(Collection entries)
________________________________________
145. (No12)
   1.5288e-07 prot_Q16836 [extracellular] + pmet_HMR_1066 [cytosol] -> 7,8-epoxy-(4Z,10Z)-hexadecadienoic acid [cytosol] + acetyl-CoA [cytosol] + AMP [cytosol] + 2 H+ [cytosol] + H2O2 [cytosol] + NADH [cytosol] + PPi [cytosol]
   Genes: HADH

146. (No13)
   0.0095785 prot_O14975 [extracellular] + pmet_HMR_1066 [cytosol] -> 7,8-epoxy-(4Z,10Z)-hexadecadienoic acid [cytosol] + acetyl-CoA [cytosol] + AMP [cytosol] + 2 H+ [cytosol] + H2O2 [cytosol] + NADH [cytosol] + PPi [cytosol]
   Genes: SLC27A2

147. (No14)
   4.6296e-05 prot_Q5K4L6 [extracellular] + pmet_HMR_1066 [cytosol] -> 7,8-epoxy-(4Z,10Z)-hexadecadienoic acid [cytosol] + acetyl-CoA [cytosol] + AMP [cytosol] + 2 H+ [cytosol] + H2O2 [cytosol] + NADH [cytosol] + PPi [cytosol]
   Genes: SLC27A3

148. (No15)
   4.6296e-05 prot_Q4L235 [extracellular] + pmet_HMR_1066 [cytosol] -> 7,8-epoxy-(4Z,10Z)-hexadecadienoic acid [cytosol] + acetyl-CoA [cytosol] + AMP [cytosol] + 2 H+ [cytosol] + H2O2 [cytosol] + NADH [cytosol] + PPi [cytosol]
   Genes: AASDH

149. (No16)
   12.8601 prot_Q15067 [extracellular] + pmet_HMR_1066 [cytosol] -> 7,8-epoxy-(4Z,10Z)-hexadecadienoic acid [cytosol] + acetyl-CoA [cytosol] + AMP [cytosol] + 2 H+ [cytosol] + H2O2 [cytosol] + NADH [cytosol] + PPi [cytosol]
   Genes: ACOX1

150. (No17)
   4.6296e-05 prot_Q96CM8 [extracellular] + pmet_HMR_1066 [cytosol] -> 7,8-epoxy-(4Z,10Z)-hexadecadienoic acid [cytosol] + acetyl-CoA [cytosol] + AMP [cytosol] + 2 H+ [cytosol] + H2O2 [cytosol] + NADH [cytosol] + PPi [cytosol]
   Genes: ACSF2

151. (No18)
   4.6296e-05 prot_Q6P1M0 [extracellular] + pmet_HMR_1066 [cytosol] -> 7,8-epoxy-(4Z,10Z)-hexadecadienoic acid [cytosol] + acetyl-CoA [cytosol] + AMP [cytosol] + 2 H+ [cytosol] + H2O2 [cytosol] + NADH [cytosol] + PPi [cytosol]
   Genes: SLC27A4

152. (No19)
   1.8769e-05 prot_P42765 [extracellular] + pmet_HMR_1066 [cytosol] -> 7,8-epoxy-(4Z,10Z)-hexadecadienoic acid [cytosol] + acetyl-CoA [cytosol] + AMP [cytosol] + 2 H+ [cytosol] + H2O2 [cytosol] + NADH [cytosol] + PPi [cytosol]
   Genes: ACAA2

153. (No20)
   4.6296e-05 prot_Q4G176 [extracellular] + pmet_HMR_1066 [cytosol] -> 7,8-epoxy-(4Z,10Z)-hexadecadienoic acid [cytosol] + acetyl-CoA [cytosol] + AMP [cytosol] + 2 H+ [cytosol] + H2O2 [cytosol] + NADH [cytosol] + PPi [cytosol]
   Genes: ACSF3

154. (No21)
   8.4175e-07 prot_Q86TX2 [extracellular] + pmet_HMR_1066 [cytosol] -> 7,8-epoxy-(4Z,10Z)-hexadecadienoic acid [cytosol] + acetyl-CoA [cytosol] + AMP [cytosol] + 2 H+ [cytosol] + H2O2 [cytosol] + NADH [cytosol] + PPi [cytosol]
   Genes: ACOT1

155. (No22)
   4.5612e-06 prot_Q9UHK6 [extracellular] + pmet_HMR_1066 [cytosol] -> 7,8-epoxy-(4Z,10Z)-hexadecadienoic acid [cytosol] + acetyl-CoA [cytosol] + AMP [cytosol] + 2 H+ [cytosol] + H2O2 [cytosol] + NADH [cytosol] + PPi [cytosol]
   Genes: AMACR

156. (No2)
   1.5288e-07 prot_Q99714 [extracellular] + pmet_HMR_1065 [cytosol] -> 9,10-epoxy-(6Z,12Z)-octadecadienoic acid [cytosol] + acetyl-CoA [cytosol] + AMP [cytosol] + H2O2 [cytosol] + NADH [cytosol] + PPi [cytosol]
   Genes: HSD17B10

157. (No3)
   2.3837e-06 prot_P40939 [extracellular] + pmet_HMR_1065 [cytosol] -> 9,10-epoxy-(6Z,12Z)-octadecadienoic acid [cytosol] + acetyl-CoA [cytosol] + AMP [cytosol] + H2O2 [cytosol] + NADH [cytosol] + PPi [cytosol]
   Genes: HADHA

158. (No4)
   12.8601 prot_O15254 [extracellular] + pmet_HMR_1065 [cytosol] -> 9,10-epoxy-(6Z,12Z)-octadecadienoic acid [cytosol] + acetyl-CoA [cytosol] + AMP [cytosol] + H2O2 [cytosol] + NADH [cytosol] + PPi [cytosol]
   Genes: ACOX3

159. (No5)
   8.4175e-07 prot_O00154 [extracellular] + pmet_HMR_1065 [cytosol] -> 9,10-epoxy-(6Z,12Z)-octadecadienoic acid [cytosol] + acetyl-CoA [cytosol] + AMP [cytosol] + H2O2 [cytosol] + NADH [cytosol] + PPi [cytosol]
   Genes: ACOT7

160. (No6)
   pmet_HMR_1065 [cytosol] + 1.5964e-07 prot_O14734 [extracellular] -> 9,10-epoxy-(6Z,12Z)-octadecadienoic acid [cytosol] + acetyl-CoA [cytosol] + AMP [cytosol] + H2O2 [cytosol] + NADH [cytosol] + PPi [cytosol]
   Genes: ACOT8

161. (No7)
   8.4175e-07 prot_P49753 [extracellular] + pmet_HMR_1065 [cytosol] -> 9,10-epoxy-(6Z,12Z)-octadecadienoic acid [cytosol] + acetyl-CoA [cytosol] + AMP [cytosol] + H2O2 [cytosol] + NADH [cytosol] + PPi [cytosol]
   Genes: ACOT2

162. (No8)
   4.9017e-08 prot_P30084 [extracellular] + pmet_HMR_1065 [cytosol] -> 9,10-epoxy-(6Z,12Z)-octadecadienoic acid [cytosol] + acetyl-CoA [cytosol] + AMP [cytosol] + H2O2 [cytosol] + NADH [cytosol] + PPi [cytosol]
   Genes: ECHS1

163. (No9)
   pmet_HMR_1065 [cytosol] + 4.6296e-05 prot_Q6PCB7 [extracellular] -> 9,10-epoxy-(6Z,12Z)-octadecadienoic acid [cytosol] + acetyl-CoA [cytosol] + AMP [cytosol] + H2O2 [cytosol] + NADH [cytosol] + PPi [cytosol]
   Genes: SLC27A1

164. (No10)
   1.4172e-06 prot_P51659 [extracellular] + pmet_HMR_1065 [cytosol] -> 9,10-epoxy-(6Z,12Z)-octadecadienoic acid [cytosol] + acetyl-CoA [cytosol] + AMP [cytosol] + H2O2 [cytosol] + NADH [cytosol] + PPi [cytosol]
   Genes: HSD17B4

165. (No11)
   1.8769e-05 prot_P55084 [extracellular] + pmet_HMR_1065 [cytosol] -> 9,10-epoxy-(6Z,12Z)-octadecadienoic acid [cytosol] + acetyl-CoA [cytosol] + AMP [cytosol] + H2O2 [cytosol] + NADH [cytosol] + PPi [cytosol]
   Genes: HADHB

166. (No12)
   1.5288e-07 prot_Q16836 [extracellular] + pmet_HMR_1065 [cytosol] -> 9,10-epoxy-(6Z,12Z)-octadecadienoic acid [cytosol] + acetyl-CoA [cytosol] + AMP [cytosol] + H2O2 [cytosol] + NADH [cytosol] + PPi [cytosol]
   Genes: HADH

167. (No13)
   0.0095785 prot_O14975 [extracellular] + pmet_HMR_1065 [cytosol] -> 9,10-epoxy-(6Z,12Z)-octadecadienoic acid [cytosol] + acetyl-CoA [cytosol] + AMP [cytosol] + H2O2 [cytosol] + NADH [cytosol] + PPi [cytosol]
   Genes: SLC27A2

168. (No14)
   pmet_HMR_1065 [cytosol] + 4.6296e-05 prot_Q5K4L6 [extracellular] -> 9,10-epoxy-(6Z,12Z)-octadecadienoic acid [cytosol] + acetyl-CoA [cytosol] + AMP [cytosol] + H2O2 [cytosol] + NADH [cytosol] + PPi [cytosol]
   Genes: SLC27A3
________________________________________
◆ TRY IT ◆
Going back to the entries above, set down exactly the lines that begin at the one with "149. (No16)" and end at the one with "152. (No19)", both included, and nothing else.

◆ ANSWER SECTION ◆
149. (No16)
   12.8601 prot_Q15067 [extracellular] + pmet_HMR_1066 [cytosol] -> 7,8-epoxy-(4Z,10Z)-hexadecadienoic acid [cytosol] + acetyl-CoA [cytosol] + AMP [cytosol] + 2 H+ [cytosol] + H2O2 [cytosol] + NADH [cytosol] + PPi [cytosol]
   Genes: ACOX1

150. (No17)
   4.6296e-05 prot_Q96CM8 [extracellular] + pmet_HMR_1066 [cytosol] -> 7,8-epoxy-(4Z,10Z)-hexadecadienoic acid [cytosol] + acetyl-CoA [cytosol] + AMP [cytosol] + 2 H+ [cytosol] + H2O2 [cytosol] + NADH [cytosol] + PPi [cytosol]
   Genes: ACSF2

151. (No18)
   4.6296e-05 prot_Q6P1M0 [extracellular] + pmet_HMR_1066 [cytosol] -> 7,8-epoxy-(4Z,10Z)-hexadecadienoic acid [cytosol] + acetyl-CoA [cytosol] + AMP [cytosol] + 2 H+ [cytosol] + H2O2 [cytosol] + NADH [cytosol] + PPi [cytosol]
   Genes: SLC27A4

152. (No19)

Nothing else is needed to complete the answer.